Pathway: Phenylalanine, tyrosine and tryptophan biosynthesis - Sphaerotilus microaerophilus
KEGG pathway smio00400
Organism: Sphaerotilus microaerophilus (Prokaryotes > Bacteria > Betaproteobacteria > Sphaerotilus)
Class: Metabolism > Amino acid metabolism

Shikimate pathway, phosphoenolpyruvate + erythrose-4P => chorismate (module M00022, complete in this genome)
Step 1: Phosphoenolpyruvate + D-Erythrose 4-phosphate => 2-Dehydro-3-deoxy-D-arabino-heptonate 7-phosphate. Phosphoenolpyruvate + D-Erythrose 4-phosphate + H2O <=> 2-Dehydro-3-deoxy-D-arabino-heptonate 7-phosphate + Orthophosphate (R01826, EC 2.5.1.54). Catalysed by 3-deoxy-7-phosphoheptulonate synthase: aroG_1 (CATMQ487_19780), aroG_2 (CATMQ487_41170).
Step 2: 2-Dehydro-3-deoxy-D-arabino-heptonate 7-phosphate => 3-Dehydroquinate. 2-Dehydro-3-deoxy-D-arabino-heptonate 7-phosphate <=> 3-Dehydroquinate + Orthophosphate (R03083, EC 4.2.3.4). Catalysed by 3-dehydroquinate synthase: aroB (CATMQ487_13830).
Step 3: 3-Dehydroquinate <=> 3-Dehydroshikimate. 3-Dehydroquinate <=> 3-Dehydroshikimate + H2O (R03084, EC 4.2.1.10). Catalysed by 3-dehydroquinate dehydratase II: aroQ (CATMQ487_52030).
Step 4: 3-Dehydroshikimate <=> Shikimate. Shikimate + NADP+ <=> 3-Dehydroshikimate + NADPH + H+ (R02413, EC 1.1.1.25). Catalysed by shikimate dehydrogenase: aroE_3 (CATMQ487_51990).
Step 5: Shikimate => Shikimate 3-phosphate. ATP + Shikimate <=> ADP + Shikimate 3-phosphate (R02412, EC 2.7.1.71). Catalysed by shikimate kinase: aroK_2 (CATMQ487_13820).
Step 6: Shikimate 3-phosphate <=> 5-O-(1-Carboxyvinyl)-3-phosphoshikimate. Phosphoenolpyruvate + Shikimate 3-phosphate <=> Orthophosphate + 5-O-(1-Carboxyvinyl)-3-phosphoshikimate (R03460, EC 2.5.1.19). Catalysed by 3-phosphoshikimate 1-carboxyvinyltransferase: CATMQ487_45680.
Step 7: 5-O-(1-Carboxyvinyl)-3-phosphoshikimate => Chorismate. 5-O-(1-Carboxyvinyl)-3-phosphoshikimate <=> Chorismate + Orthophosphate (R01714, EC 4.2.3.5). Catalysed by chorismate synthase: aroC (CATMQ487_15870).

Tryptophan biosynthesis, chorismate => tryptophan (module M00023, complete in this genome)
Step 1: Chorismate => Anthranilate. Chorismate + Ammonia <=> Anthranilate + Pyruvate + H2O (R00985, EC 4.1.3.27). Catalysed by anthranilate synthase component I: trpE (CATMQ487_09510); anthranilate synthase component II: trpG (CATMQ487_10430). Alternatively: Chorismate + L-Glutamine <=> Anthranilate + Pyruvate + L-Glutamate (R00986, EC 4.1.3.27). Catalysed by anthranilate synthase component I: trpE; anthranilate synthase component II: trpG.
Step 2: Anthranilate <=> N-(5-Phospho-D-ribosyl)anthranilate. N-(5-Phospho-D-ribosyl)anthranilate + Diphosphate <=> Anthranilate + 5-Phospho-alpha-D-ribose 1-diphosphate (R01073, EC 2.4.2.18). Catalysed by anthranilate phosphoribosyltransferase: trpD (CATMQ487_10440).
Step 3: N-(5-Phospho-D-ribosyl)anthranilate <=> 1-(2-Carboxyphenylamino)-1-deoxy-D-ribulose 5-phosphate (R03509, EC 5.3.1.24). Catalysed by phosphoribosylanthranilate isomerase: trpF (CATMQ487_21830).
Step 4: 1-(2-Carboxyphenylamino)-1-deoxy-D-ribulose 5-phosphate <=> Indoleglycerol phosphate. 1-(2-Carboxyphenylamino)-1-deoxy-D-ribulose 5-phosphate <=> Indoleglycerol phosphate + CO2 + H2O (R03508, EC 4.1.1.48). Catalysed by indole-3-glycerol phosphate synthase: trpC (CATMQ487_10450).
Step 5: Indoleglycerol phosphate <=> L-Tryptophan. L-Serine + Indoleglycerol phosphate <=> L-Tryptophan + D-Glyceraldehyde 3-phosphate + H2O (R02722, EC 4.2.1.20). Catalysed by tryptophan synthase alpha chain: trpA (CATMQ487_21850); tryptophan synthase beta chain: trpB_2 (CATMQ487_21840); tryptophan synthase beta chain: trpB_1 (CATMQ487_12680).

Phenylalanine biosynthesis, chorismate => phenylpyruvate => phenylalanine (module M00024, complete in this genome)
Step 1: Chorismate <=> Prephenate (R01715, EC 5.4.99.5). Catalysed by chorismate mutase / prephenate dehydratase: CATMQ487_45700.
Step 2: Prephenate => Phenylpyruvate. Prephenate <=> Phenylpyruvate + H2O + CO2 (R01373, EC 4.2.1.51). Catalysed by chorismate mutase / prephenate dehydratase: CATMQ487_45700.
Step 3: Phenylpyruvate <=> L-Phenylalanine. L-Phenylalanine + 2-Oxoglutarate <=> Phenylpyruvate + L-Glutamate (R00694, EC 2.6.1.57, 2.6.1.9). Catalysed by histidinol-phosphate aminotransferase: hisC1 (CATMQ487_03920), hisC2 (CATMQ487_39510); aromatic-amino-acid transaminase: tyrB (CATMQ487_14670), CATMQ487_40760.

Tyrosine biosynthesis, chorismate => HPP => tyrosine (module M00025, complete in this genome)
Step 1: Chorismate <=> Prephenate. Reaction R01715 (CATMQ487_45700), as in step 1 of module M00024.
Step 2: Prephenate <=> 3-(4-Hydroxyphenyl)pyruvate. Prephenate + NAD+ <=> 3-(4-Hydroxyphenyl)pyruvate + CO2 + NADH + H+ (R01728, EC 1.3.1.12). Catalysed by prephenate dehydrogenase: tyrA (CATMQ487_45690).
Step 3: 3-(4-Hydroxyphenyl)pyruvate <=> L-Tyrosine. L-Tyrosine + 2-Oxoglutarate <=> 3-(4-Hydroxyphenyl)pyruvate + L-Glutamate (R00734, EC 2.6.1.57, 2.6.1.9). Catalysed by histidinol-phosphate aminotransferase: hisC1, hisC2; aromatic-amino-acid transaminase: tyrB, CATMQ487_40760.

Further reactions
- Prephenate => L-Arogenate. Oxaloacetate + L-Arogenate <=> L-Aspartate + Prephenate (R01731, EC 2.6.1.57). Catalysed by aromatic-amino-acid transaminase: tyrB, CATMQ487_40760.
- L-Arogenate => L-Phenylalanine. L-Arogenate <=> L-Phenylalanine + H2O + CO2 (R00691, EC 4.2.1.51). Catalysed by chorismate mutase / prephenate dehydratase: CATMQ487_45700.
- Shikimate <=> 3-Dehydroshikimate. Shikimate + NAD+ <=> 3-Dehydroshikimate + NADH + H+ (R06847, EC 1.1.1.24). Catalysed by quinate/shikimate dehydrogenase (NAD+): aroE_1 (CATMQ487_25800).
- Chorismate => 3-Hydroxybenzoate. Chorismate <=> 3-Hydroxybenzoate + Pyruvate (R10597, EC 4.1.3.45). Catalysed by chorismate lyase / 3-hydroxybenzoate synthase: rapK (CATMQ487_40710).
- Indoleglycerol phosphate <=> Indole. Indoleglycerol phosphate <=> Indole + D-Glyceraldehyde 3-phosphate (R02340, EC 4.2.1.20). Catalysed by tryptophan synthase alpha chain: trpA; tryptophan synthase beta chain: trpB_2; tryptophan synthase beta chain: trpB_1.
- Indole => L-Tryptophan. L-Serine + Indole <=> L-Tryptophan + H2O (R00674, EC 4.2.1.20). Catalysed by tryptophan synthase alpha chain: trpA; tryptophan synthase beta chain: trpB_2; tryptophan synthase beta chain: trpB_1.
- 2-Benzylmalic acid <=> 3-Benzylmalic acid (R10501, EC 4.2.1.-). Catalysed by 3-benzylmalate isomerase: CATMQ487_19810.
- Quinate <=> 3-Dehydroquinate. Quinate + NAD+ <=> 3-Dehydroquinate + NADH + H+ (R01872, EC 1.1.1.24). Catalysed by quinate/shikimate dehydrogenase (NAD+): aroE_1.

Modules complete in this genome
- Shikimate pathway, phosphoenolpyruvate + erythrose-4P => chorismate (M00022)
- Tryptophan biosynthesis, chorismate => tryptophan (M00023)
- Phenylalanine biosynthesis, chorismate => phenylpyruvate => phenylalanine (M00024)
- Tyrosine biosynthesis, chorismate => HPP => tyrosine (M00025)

^^^^^^^^^^^^^^^^

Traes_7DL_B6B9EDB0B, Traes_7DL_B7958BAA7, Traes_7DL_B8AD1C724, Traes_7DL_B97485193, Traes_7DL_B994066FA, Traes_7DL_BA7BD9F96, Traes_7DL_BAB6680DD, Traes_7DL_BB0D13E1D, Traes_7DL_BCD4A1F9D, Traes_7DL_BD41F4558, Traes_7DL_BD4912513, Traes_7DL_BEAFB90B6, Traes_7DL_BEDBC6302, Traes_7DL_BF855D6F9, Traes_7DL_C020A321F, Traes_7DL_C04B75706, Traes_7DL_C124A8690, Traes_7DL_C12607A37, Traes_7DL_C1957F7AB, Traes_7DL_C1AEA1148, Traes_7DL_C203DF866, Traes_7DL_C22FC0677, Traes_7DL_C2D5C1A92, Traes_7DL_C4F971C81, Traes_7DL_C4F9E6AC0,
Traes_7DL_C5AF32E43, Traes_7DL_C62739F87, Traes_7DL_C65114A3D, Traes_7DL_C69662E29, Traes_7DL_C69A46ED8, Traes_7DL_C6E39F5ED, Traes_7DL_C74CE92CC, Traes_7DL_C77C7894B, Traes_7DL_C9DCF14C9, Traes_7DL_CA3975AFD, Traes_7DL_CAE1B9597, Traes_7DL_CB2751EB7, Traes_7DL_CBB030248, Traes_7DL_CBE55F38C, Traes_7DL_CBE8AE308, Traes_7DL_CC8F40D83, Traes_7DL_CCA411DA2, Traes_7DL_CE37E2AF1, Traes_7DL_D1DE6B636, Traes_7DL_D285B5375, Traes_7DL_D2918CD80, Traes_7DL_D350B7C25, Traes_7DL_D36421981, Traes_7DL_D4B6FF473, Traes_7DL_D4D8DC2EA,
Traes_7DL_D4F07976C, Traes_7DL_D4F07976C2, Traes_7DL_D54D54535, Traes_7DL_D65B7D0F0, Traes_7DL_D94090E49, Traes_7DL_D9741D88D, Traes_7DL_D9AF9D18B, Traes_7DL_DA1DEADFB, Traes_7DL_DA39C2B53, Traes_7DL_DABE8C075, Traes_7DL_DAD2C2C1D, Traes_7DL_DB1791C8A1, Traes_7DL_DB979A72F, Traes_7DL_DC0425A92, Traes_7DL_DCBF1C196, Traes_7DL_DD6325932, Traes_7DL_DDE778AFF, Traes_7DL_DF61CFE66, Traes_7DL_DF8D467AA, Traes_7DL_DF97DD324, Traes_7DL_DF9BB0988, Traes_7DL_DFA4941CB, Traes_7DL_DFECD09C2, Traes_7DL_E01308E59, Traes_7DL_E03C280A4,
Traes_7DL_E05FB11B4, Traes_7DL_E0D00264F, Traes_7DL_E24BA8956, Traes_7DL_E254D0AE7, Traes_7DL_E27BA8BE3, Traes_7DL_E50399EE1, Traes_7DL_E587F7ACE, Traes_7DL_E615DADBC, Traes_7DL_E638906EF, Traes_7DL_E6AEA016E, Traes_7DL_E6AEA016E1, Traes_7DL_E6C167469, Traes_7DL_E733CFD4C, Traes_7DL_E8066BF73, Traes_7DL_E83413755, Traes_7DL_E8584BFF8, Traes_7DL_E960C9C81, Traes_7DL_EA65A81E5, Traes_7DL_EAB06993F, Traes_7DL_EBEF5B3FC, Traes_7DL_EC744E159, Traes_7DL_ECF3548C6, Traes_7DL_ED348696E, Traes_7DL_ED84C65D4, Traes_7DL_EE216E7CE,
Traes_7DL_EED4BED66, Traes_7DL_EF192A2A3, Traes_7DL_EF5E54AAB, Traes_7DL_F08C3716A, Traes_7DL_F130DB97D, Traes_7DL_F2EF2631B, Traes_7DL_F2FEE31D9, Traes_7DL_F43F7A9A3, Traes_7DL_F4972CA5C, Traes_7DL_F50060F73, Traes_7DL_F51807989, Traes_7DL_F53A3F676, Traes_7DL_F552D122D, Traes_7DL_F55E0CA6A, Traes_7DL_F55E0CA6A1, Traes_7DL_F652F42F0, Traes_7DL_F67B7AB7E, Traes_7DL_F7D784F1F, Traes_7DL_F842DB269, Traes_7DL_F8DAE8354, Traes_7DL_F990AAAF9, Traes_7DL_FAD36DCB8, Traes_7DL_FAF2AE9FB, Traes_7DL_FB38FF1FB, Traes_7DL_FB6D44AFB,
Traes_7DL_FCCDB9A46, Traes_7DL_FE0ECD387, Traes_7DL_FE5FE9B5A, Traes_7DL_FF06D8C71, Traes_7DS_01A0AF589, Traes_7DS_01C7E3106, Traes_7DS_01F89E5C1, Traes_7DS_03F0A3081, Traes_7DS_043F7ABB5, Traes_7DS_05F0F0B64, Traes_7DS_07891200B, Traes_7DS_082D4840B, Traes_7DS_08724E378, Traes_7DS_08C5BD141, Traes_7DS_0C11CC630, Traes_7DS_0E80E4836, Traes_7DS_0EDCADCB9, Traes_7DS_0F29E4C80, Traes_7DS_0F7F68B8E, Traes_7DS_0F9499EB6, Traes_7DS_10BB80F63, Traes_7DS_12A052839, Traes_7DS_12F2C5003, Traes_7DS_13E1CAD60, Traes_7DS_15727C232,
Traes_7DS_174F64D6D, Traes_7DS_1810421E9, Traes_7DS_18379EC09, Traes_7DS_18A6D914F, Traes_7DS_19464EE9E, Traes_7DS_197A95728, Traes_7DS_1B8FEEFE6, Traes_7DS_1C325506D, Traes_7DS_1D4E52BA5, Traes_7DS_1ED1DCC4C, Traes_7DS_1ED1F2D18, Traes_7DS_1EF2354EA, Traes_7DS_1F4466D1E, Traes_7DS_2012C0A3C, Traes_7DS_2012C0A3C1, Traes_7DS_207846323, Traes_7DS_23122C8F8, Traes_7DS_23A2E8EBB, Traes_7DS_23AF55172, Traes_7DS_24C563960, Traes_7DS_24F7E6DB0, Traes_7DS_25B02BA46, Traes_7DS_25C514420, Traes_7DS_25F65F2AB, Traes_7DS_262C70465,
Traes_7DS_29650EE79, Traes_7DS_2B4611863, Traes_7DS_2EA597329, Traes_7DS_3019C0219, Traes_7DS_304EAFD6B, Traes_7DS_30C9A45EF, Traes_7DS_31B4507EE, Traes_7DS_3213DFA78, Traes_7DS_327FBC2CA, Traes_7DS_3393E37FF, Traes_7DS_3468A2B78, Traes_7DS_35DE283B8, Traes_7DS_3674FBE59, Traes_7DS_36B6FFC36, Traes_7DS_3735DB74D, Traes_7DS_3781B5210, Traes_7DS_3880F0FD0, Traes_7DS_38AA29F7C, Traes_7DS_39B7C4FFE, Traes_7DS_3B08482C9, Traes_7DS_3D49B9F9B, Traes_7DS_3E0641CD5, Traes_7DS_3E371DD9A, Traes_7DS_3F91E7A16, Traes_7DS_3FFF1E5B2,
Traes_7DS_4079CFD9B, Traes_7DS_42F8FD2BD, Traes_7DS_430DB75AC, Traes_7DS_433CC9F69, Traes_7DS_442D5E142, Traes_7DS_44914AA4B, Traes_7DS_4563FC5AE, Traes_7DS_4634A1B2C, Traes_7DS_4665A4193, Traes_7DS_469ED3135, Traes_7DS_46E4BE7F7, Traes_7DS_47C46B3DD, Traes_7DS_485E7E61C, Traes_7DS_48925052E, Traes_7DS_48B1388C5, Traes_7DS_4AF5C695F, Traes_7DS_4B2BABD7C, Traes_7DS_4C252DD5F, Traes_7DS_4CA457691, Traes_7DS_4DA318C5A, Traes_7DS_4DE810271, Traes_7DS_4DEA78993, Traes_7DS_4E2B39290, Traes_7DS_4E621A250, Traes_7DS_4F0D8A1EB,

^^^^^^^^^^^^^^^^

All lines in the listing above from the line containing "Step 2: Anthranilate" to the line containing "Step 4: 1-(2-Carboxyphenylamino)-1-deoxy-D-ribulose", inclusive, should be retyped exactly; no other lines should appear.

Step 2: Anthranilate <=> N-(5-Phospho-D-ribosyl)anthranilate. N-(5-Phospho-D-ribosyl)anthranilate + Diphosphate <=> Anthranilate + 5-Phospho-alpha-D-ribose 1-diphosphate (R01073, EC 2.4.2.18). Catalysed by anthranilate phosphoribosyltransferase: trpD (CATMQ487_10440).
Step 3: N-(5-Phospho-D-ribosyl)anthranilate <=> 1-(2-Carboxyphenylamino)-1-deoxy-D-ribulose 5-phosphate (R03509, EC 5.3.1.24). Catalysed by phosphoribosylanthranilate isomerase: trpF (CATMQ487_21830).
Step 4: 1-(2-Carboxyphenylamino)-1-deoxy-D-ribulose 5-phosphate <=> Indoleglycerol phosphate. 1-(2-Carboxyphenylamino)-1-deoxy-D-ribulose 5-phosphate <=> Indoleglycerol phosphate + CO2 + H2O (R03508, EC 4.1.1.48). Catalysed by indole-3-glycerol phosphate synthase: trpC (CATMQ487_10450).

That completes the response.